Transitioning from Snowboarding to Surfing: A Lesson in Perseverance:
The first time I tried to paddle a surfboard into a wave I was 12 years old. I was in Kennebunkport, Maine, in the summer. It was a sunny day, and the waves were inconsequential—calling them ankle biters might have been an overstatement, but I didn’t know any better—as far as I could tell, conditions were perfect.
It only took a few tries before I was popping up on my 9-foot soft-top (with the help of my surf instructor pushing me into the waves, which I underestimated at the time). The experience came and went, I wasn’t hooked nor was I dissatisfied. My only reference point for surfing was a brief infatuation with Kelly Slater’s Pro Surfer on my Nintendo Gamecube, but that faded quickly.
After my first meeting with the pleasant rhythm of the ocean, I briefly toyed with the idea of buying a board—maybe more for the material. But alas, being a 12-year-old meant I didn’t have much in my savings account (read: piggy bank), and my parents were having none of it—I only spent around 10 days on the ocean a year, anyways.
It wasn’t until 6 years later when I moved to the West Coast where I began to get hooked. I was living in Vancouver, and while there’s no surf in Vancouver, with Vancouver Island and the Washington Coast within driving distance, the surf culture exists—even if it’s just on the very periphery of an outdoor culture consumed by the mountains.
In my element snowboarding in the backcountry
Growing up in Vermont, I was just that: consumed by the mountains. I had moved to Vancouver to ride the world-famous ski resort Whistler Blackcomb, and explore the world of backcountry snowboarding for the first time.

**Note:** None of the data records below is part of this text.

Fatty acid biosynthesis in Escherichia coli KTE69
Subsystem of AGORA2 Escherichia coli KTE69, a genome-scale metabolic model of Escherichia coli KTE69, version 2.01. It holds 3 reactions and 2 genes.

- 3-Hydroxy-OPC4-CoA + NAD+ <-> 3-Oxo-OPC4-CoA + H+ + NADH in the cytosol. 3-Hydroxy-OPC4-CoA :NAD+ Oxidoreductase, encoded by A1UA_RS10765 or A1UA_RS02825.
- 3-Hydroxy-OPC6-CoA + NAD+ <-> 3-Oxo-OPC6-CoA + H+ + NADH in the cytosol. 3-Hydroxy-OPC6-CoA:NAD+ Oxidoreductase, encoded by A1UA_RS02825 or A1UA_RS10765.
- 3-Hydroxy-OPC8-CoA + NAD+ <-> 3-Oxo-OPC8-CoA + H+ + NADH in the cytosol. 3-Hydroxy-OPC8-CoA:NAD+ Oxidoreductase, encoded by A1UA_RS10765 or A1UA_RS02825.
Reactions with no subsystem in Shewanella halifaxensis (strain HAW-EB4) (part 4 of 6)
Subsystem of Path2Models BMID000000140779, a genome-scale metabolic model of Shewanella halifaxensis (strain HAW-EB4). It holds 864 reactions and 720 genes.

439. MNXR62631_i, EC 3.1.1.3
   H2O + a dietary all-trans-retinyl ester <=> oleate + all-trans-retinol  (intracellular)
   Genes: MetaCyc_GH1X_1490_MONOMER or MetaCyc_GH1X_4380_MONOMER

440. MNXR22237_i, EC 3.1.1.1
   H2O + an all-trans-retinyl ester <=> oleate + all-trans-retinol  (intracellular)
   Genes: MetaCyc_GH1X_248_MONOMER or MetaCyc_GH1X_2483_MONOMER

441. MNXR62623_i, EC 1.3.1.44
   H(+) + NADH(2-) + trans-hex-2-enoyl-CoA <=> NAD(+) + hexanoyl-CoA  (intracellular)

442. RXN0-7024
   (-)-ureidoglycolate + NAD(+) <=> oxalurate + NADH(2-) + H(+)  (intracellular)

443. MNXR22552_i, EC 1.1.1.-
   NADH(2-) + CO(2) + D-ribulose 5-phosphate(2-) <=> 6-phosphonatooxy-D-gluconate + NAD(+)  (intracellular)

444. MNXR6821_i, EC 1.1.1.11
   H(+) + NADH(2-) + D-xylulose <=> D-arabinitol + NAD(+)  (intracellular)

445. MNXR26379_i, EC 1.17.1.4
   2 H(+) + NADH(2-) + urate <=> 9H-xanthine + H2O + NAD(+)  (intracellular)
   Genes: MetaCyc_GH1X_666_MONOMER or MetaCyc_GH1X_672_MONOMER

446. MNXR61938_i, EC 6.5.1.2
   DNA + NAD(+) + (deoxynucleotides)(m) <=> AMP + beta-nicotinamide D-ribonucleotide + (deoxynucleotides)(m)  (intracellular)
   Genes: MetaCyc_GH1X_1800_MONOMER or MetaCyc_GH1X_2671_MONOMER

447. MNXR61937_i, EC 6.5.1.1
   diphosphate(3-) + AMP + deoxyribonucleotide <=> deoxyribonucleotide + ATP + (deoxynucleotides)(m)  (intracellular)
   Genes: MetaCyc_GH1X_1800_MONOMER

448. MNXR20000_i
   H(+) + NADH(2-) + 3-oxo-deoxycholyl-CoA <=> deoxycholoyl-CoA(4-) + NAD(+)  (intracellular)

449. deoxycholoyl-CoA hydrolase (MNXR8744_i), EC 3.1.2.26
   H2O + deoxycholoyl-CoA(4-) <=> H(+) + CoA + deoxycholate  (intracellular)
   Genes: MetaCyc_GH1X_226_MONOMER
   KEGG R07295

450. MNXR20165_i
   H(+) + NADH(2-) + 3-oxo-Δ4-deoxycholyl-CoA <=> 3-oxo-deoxycholyl-CoA + NAD(+)  (intracellular)

451. MNXR20166_i
   H(+) + NADH(2-) + 3-oxo-Δ4,6-cholyl-CoA <=> 3-oxo-Δ4-deoxycholyl-CoA + NAD(+)  (intracellular)

452. MNXR20167_i
   H(+) + NADH(2-) + 3-oxo-Δ4-cholyl-CoA <=> 3-oxo-cholyl-CoA + NAD(+)  (intracellular)
   Genes: MetaCyc_GH1X_2112_MONOMER

453. RXN66-479
   phytenal: C20H38O + NAD(+) + H2O <=> phytenate: C20H37O2 + NADH(2-) + 2 H(+)  (intracellular)

454. MNXR22345_i, EC 1.1.1.35
   H(+) + NADH(2-) + 3-[(3aS,4S,5R,7aS)-5-hydroxy-7a-methyl-1-oxo-octahydro-1H-inden-4-yl]-3-oxopropanoyl-CoA <=> NAD(+) + 3-[(3aS,4S,5R,7aS)-5-hydroxy-7a-methyl-1-oxo-octahydro-1H-inden-4-yl]-3-hydroxypropanoyl-CoA  (intracellular)

455. MNXR22344_i, EC 4.2.1.-
   H2O + (2E)-3-[(3aS,4S,5R,7aS)-5-hydroxy-7a-methyl-1-oxo-octahydro-1H-inden-4-yl]prop-2-enoyl-CoA <=> 3-[(3aS,4S,5R,7aS)-5-hydroxy-7a-methyl-1-oxo-octahydro-1H-inden-4-yl]-3-hydroxypropanoyl-CoA  (intracellular)

456. MNXR62675_i, EC 1.2.1.-
   H(+) + NADH(2-) + propanoyl-CoA <=> CoA + NAD(+) + propanal  (intracellular)
   Genes: MetaCyc_GH1X_2174_MONOMER

457. MNXR20704_i, EC 1.2.1.3
   H2O + octanal + NAD(+) <=> 2 H(+) + NADH(2-) + octanoate  (intracellular)
   Genes: MetaCyc_GH1X_332_MONOMER or MetaCyc_GH1X_1003_MONOMER or MetaCyc_GH1X_2177_MONOMER or MetaCyc_GH1X_2653_MONOMER or MetaCyc_GH1X_3549_MONOMER or MetaCyc_GH1X_3997_MONOMER

458. MNXR37719_i, EC 1.5.1.-
   5,6,7,8-tetrahydrobiopterin + NAD(+) <=> H(+) + NADH(2-) + 7,8-dihydrobiopterin  (intracellular)

459. MNXR37718_i, EC 4.2.1.96
   4a-hydroxytetrahydrobiopterin <=> H2O + 7,8-dihydrobiopterin  (intracellular)
   Genes: MetaCyc_GH1X_1564_MONOMER

460. MNXR62693_i, EC 1.2.1.-
   4 H(+) + NADH(2-) + 3-oxocholest-4-en-26-oate <=> 3-oxocholest-4-en-26-al + H2O + NAD(+)  (intracellular)

461. MNXR62694_i, EC 1.1.1.-
   H(+) + NADH(2-) + dioxygen + 3-oxocholest-4-en-26-ol <=> 3-oxocholest-4-en-26-al + 2 H2O + NAD(+)  (intracellular)

462. MNXR22320_i, EC 1.1.1.35
   H(+) + NADH(2-) + 3,24-dioxocholest-4-en-26-oyl-CoA <=> NAD(+) + 24-hydroxy-3-oxocholest-4-en-26-oyl-CoA  (intracellular)

463. MNXR22319_i, EC 4.2.1.-
   H2O + 3-oxocholest-4,24-dien-26-oyl-CoA <=> 24-hydroxy-3-oxocholest-4-en-26-oyl-CoA  (intracellular)

464. MNXR23954_i, EC 1.3.1.9
   H(+) + NADH(2-) + a trans hexadecenoyl-[acp] <=> a palmitoyl-[acp] + NAD(+)  (intracellular)

465. MNXR63788_i, EC 2.3.1.41
   H(+) + a palmitoyl-[acp] + malonyl-CoA <=> a 3-oxo-stearoyl-[acp] + CoA + CO(2)  (intracellular)
   Genes: MetaCyc_GH1X_1838_MONOMER or MetaCyc_GH1X_2750_MONOMER or MetaCyc_GH1X_1834_MONOMER or MetaCyc_GH1X_2655_MONOMER

466. RXN3O-1803
   a palmitoyl-[acp] + a malonyl-[acp] <=> a 3-oxo-stearoyl-[acp] + CO(2) + holo-[acyl-carrier protein]  (intracellular)
   Genes: MetaCyc_GH1X_1838_MONOMER or MetaCyc_GH1X_2750_MONOMER

467. MNXR37885_i, EC 2.3.1.41
   CO(2) + a 3-oxo-palmitoyl-[acp] + holo-[acyl-carrier protein] <=> a myristoyl-[acp] + a malonyl-[acp]  (intracellular)
   Genes: MetaCyc_GH1X_1834_MONOMER or MetaCyc_GH1X_2655_MONOMER
Genes: A151_RS21240, WP_001065680.1, A151_RS24340, 1181741.3.621_17.peg, WP_001220233.1, A151_RS17785, WP_000281682.1, A151_RS03300, A151_RS23700, A151_RS19545, WP_001269524.1, A151_RS03405, WP_000917117.1, 1181741.3.3071.peg, 1181741.3.5091.peg, WP_001060232.1, A151_RS10090, A151_RS19790, A151_RS21235, A151_RS03415, A151_RS06175, A151_RS02765, WP_000207680.1, A151_RS09355, WP_001295424.1, A151_RS06070, WP_000808353.1, A151_RS15640, WP_000125016.1, WP_000567511.1, A151_RS11990, WP_001234767.1, A151_RS09360, A151_RS22035, WP_001295237.1, A151_RS00340, A151_RS14295, WP_001257005.1, WP_000068076.1, A151_RS13335, WP_001173653.1, A151_RS20130, WP_000224879.1, WP_000283879.1, 1181741.3.249.peg, 1181741.3.2847_17.peg, A151_RS08900, A151_RS19900, A151_RS17770, A151_RS23840, WP_016238204.1, A151_RS05690, A151_RS05685, A151_RS05680, 1181741.3.2846_19.peg, A151_RS07320, WP_000963841.1, 1181741.3.2860_16.peg, A151_RS22945, A151_RS22955, A151_RS22960, A151_RS17755, WP_000057086.1, A151_RS00330, A151_RS06165, A151_RS07800, A151_RS28130, A151_RS08540, A151_RS06730, A151_RS06725, A151_RS06735, A151_RS08545, A151_RS21140, 1181741.3.3072_9.peg, 1181741.3.3073_10.peg, 1181741.3.3185_20.peg, A151_RS09565
1A01 (sirno/niche_expansion_data): Inorganic Ion Transport and Metabolism
Organism: an organism or community that the file does not name
48 reactions and 53 genes.
The model file names no subsystems; reactions are grouped by the subsystem or pathway that their identifiers have in BiGG, VMH, KEGG or MetaCyc.

1. Arsenate reductase (ASR), EC 1.20.4.1
   Arsenate + 2 Reduced glutathione => Arsenite + Oxidized glutathione + H2O  (cytosol)
   Genes: SEED_fig_666_1450_peg_2324 or SEED_fig_666_1450_peg_4679

2. Calcium / sodium antiporter (1:1) (CAt6pp)
   Calcium [cytosol] + Sodium [periplasm] <=> Sodium [cytosol] + Calcium [periplasm]
   Genes: SEED_fig_666_1450_peg_215

3. Chloride transport out via proton antiport (2:1) (periplasm) (CLt3_2pp)
   H+ [cytosol] + 2 Chloride [periplasm] => 2 Chloride [cytosol] + H+ [periplasm]
   Genes: SEED_fig_666_1450_peg_3082

4. Cuprous Oxidase (Cu+1) (CU1Opp), EC 1.16.3
   4 Cu+ + 4 H+ + O2 => 4 Cu2+ + 2 H2O  (periplasm)
   Genes: SEED_fig_666_1450_peg_1900

5. Copper (Cu+2) ABC transporter (periplasm) (CU2abcpp), EC 3.6.3.4
   ATP [cytosol] + Cu2+ [cytosol] + H2O [cytosol] => ADP [cytosol] + H+ [cytosol] + Phosphate [cytosol] + Cu2+ [periplasm]
   Genes: SEED_fig_666_1450_peg_4394

6. Cyanide sulfurtransferase (periplasmic) (CYANSTpp), EC 2.8.1.1
   Hydrogen cyanide + Thiosulfate => H+ + Sulfite + Thiocyanate  (periplasm)
   Genes: SEED_fig_666_1450_peg_2770

7. FMNH2-dependent monooxygenase (FDMO), EC 1.14.14.5
   Reduced FMN + Isethionic acid + O2 => FMN + Glycolaldehyde + H+ + H2O + Sulfite  (cytosol)

8. Iron transport from ferric-dicitrate via ABC system (periplasm) (FE3DCITabcpp)
   ATP [cytosol] + H2O [cytosol] + Fe(III)dicitrate [periplasm] => ADP [cytosol] + 2 Citrate [cytosol] + Fe3+ [cytosol] + H+ [cytosol] + Phosphate [cytosol]
   Genes: SEED_fig_666_1450_peg_1643 or SEED_fig_666_1450_peg_3382 or (SEED_fig_666_1450_peg_576 and SEED_fig_666_1450_peg_578)

9. Fe-enterobactin transport via ABC system (periplasm) (FEENTERabcpp), EC 3.6.3.34
   ATP [cytosol] + H2O [cytosol] + Fe-enterobactin [periplasm] => ADP [cytosol] + Fe-enterobactin [cytosol] + H+ [cytosol] + Phosphate [cytosol]
   Genes: SEED_fig_666_1450_peg_3382

10. Fe-enterobactin reduction (Fe(III)-unloading) (FEENTERR2)
   2 Fe-enterobactin + Reduced FMN => 2 Enterochelin + 2 Fe2+ + FMN + 2 H+  (cytosol)

11. Iron (Fe+2) transport out via proton antiport (periplasm) (FE2t3pp)
   Fe2+ [cytosol] + H+ [periplasm] => H+ [cytosol] + Fe2+ [periplasm]
   Genes: SEED_fig_666_1450_peg_61

12. Iron (II) transport via ABC system (periplasm) (FE2abcpp)
   ATP [cytosol] + H2O [cytosol] + Fe2+ [periplasm] => ADP [cytosol] + Fe2+ [cytosol] + H+ [cytosol] + Phosphate [cytosol]
   Genes: SEED_fig_666_1450_peg_2401 or SEED_fig_666_1450_peg_3502

13. Ferroxidase (FEROpp), EC 1.16.3.1
   4 Fe2+ + 4 H+ + O2 => 4 Fe3+ + 2 H2O  (periplasm)
   Genes: SEED_fig_666_1450_peg_1900

14. Iron (III) transport via ABC system (periplasm to cytoplasm) (FE3abcpp), EC 3.6.3.30
   ATP [cytosol] + H2O [cytosol] + Fe3+ [periplasm] => ADP [cytosol] + Fe3+ [cytosol] + H+ [cytosol] + Phosphate [cytosol]
   Genes: (SEED_fig_666_1450_peg_2101 and SEED_fig_666_1450_peg_2102) or (SEED_fig_666_1450_peg_2100 and SEED_fig_666_1450_peg_2101 and SEED_fig_666_1450_peg_2102)

15. Enterochelin transport (secretion periplasm) (FEENTERtex)
   Enterochelin [periplasm] + H+ [periplasm] => H+ [cytosol] + Enterochelin [extracellular space]
   Genes: SEED_fig_666_1450_peg_1547 or SEED_fig_666_1450_peg_5030

16. Mercury (Hg+2) ABC transporter (periplasm) (HG2abcpp)
   ATP [cytosol] + H2O [cytosol] + Hg2+ [cytosol] => ADP [cytosol] + H+ [cytosol] + Phosphate [cytosol] + Hg2+ [periplasm]
   Genes: SEED_fig_666_1450_peg_4394

17. Mercury (Hg+2) transport out via proton antiport (periplasm) (HG2t3pp)
   Hg2+ [cytosol] + H+ [periplasm] => H+ [cytosol] + Hg2+ [periplasm]
   Genes: SEED_fig_666_1450_peg_61

18. Magnesium (Mg+2) ABC transporter (ubtake, periplasm) (MG2uabcpp), EC 3.6.3.2
   ATP [cytosol] + H2O [cytosol] + Magnesium [periplasm] => ADP [cytosol] + H+ [cytosol] + Magnesium [cytosol] + Phosphate [cytosol]
   Genes: SEED_fig_666_1450_peg_1118

19. Molybdate transport via ABC system (periplasm) (MOBDabcpp), EC 3.6.3.29
   ATP [cytosol] + H2O [cytosol] + Molybdate [periplasm] => ADP [cytosol] + H+ [cytosol] + Molybdate [cytosol] + Phosphate [cytosol]
   Genes: SEED_fig_666_1450_peg_4805 or (SEED_fig_666_1450_peg_1803 and SEED_fig_666_1450_peg_1804 and SEED_fig_666_1450_peg_1805)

While winters were easily filled with snowboarding, there was a noticeable void in the shoulder season and summer months, and that urge for adventure was quickly satiated with surfing. Going into another sideways oriented sport, I had one big misconception—my experience snowboarding would make the transition easy. Boy, was I wrong.
One of my early surf adventures where I didn’t look at the forecast. I’ll let you in on a secret: I didn’t surf the entire weekend.
Completely disregarding the unique art of tasks such as understanding a forecast and tidal swings, reading a rip current, and understanding the minute changes in board shape & size, I figured my experience on a snowboard would immediately vault me into the lineup hierarchy.
Sure, standing up on a longboard (after plenty of struggle) felt perfectly natural. But everything else? Well, that was where I struggled. Among the pain points were the fact that I didn’t know what the difference was between low and high tide, I thought I could paddle for any wave and get into it without any trouble, and I thought I would be making turns after just a few sessions—wrong, wrong, and wrong.
The reality is, besides the balance and natural sideways standing motion once I got through all the other riffraff, I had a long way to go, and my false sense of confidence had wrecked my fundamentals. My journey was long, and often times misguided by ego. The lessons I learned? Stay humble, take a lesson. Ride a bigger board, and don’t be afraid to look like a fool. Read up on the inner workings of the ocean, follow the forecasts, and don’t be afraid to ask questions.
No matter your background, the ocean has a way of humbling and inspiring anyone who steps into its realm—be prepared for both, and you’ll get what you hoped for out of your experience. Just prepare for an intense mixture of frustration and elation along the way.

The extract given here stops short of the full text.